> **DATASET EXTRACT**

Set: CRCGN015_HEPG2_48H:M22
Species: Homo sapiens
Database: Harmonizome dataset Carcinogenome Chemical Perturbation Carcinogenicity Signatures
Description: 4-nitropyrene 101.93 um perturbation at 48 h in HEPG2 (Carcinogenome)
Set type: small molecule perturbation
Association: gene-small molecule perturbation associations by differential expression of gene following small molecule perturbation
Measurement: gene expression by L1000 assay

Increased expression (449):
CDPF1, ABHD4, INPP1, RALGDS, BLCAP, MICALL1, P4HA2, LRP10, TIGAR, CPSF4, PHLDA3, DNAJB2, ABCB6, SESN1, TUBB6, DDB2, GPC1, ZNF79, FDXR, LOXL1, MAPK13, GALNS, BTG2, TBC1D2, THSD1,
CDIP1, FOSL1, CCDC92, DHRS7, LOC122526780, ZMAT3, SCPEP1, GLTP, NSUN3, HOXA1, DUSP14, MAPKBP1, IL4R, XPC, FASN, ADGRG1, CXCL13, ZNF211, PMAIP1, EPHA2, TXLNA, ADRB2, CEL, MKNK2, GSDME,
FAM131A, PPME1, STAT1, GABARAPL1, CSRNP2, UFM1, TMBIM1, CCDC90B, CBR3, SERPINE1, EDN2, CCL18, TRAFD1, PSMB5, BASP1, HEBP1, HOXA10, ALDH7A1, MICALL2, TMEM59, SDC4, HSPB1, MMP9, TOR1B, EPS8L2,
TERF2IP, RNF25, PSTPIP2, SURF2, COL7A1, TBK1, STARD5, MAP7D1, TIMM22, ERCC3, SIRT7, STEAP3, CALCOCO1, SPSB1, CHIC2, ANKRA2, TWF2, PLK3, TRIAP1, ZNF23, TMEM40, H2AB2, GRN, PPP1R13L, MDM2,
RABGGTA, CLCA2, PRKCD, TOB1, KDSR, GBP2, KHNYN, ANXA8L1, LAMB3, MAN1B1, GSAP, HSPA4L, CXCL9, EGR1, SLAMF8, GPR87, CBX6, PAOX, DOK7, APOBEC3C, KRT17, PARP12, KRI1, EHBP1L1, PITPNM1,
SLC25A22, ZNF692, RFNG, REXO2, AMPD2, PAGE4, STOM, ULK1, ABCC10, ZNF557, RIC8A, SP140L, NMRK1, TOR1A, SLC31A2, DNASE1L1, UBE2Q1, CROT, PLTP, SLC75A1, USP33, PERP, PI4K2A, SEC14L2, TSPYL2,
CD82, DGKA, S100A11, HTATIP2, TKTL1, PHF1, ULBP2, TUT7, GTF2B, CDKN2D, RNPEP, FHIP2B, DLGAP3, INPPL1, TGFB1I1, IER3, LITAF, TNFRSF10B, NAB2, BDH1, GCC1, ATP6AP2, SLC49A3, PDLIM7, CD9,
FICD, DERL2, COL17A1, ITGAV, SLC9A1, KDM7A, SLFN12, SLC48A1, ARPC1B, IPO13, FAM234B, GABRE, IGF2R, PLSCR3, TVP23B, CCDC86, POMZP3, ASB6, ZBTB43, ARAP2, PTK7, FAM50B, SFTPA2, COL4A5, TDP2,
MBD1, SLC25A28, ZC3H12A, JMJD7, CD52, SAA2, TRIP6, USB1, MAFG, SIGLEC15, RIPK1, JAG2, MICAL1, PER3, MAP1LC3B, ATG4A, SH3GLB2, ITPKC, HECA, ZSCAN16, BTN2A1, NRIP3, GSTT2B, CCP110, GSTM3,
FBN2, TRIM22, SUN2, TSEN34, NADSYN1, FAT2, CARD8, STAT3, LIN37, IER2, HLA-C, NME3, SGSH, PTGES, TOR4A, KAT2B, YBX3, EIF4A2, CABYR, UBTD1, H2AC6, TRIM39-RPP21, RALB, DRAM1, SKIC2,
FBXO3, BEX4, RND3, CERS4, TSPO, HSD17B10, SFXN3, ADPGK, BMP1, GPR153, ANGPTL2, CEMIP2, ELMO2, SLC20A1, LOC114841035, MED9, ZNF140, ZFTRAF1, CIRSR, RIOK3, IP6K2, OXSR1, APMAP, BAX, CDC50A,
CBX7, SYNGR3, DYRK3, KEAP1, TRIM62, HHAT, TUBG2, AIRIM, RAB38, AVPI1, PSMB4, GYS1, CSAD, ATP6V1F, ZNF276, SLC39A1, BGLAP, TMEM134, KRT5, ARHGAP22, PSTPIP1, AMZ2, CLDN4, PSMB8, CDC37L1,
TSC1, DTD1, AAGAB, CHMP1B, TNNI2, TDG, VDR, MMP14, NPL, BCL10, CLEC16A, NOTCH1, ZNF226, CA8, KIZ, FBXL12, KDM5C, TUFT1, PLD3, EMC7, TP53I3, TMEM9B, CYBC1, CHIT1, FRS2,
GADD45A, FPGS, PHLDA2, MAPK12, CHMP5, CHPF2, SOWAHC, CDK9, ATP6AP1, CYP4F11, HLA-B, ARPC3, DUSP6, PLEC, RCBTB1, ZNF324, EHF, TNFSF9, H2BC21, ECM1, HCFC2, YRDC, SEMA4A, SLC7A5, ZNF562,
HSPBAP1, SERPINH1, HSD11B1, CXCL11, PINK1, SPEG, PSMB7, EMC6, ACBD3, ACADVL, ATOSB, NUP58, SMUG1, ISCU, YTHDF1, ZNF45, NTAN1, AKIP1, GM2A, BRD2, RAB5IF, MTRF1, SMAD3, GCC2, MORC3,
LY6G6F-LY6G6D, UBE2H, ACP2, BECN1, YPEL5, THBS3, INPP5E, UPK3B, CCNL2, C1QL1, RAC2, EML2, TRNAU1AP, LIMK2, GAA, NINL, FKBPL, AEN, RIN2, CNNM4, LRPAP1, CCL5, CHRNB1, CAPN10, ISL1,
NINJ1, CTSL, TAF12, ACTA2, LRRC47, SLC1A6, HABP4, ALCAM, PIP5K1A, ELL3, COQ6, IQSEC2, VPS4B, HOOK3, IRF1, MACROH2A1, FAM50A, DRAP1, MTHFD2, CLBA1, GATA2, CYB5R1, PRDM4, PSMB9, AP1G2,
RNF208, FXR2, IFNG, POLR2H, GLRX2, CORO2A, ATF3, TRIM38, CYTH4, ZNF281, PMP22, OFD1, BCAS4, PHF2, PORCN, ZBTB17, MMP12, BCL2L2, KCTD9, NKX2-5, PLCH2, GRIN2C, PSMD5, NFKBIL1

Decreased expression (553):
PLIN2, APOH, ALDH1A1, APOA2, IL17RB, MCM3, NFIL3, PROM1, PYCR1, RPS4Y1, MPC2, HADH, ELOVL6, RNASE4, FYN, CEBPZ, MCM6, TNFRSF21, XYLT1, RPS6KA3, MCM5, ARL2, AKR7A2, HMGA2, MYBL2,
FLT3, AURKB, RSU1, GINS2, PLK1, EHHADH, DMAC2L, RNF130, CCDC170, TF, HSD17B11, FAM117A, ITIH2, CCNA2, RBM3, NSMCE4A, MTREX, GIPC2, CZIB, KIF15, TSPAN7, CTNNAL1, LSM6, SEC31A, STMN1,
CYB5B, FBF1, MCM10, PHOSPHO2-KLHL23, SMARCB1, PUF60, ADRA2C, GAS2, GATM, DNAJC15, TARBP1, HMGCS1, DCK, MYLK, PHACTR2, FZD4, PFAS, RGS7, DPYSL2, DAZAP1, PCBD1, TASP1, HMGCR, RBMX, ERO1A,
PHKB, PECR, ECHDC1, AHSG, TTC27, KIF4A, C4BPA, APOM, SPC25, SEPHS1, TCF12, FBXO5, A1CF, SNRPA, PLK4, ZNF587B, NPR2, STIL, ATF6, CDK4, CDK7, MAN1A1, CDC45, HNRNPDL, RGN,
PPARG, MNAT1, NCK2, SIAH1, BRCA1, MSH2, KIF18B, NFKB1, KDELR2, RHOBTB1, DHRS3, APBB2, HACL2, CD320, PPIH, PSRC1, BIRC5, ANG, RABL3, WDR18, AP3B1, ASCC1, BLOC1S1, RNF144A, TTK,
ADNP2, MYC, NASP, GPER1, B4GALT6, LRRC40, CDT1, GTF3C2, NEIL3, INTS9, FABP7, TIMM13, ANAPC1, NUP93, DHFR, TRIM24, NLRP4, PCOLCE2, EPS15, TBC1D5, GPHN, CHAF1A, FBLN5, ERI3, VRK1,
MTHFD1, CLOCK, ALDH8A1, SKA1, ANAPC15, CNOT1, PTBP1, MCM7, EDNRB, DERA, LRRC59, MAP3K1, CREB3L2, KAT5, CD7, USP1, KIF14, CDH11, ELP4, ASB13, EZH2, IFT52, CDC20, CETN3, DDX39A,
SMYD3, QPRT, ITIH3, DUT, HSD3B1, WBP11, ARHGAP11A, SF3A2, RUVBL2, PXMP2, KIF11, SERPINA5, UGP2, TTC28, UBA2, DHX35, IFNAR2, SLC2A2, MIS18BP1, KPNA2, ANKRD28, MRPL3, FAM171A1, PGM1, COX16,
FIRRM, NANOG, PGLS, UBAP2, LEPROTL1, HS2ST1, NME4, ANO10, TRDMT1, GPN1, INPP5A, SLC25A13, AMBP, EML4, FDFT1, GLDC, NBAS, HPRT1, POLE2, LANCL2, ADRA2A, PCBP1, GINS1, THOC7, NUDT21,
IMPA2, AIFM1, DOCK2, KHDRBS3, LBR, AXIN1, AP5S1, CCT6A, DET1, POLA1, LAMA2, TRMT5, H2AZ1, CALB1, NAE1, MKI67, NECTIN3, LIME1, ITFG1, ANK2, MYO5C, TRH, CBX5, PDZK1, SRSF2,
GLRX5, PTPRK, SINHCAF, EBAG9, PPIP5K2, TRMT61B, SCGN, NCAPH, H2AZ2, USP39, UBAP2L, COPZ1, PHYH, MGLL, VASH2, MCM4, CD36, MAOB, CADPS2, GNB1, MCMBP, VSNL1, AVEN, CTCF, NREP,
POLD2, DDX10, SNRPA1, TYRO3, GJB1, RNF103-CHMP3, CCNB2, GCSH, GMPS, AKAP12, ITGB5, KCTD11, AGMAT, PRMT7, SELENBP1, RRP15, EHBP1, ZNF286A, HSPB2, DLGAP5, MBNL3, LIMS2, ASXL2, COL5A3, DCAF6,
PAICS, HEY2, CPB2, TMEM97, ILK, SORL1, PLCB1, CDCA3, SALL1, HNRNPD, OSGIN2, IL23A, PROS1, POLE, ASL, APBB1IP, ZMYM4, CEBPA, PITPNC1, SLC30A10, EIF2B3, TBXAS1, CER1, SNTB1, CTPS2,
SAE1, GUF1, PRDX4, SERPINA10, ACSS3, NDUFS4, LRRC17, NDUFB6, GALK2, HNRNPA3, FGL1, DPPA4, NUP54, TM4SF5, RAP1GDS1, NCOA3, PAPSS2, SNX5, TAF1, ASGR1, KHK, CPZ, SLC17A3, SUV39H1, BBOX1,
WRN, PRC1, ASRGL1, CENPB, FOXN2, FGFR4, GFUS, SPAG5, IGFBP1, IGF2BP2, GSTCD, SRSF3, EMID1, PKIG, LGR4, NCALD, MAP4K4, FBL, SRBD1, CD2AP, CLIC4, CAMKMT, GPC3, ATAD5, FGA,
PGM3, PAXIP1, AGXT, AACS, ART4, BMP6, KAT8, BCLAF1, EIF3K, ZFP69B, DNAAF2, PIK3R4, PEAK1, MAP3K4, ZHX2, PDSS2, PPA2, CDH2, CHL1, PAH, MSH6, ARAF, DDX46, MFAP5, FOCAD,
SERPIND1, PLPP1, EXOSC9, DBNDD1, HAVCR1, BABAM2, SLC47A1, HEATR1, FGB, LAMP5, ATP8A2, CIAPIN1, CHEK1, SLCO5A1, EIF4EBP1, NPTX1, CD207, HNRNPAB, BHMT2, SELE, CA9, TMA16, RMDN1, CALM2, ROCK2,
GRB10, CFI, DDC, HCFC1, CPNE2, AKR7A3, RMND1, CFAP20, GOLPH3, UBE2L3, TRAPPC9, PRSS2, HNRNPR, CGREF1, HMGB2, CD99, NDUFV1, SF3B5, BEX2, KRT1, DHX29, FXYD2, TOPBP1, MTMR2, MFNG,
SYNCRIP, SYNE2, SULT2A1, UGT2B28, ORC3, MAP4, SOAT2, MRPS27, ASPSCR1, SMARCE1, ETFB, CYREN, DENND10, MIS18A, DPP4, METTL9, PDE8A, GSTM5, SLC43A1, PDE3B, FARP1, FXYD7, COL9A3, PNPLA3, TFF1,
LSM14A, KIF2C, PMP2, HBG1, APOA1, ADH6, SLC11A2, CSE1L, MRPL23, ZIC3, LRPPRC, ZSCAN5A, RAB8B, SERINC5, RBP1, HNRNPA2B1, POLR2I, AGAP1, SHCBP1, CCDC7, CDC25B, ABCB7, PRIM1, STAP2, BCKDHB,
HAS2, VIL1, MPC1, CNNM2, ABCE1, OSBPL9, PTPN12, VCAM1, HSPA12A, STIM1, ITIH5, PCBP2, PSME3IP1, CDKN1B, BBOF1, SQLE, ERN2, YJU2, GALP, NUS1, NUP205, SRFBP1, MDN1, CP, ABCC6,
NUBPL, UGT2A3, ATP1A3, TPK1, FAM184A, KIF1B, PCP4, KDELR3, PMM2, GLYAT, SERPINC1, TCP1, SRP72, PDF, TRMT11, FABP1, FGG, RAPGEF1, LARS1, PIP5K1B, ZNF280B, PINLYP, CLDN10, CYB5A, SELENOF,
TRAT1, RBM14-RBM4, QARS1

> **YOUR OBJECTIVE**
Return the lines above that include the string "gene".

> **RESULT FOR THIS EXERCISE**
Association: gene-small molecule perturbation associations by differential expression of gene following small molecule perturbation
Measurement: gene expression by L1000 assay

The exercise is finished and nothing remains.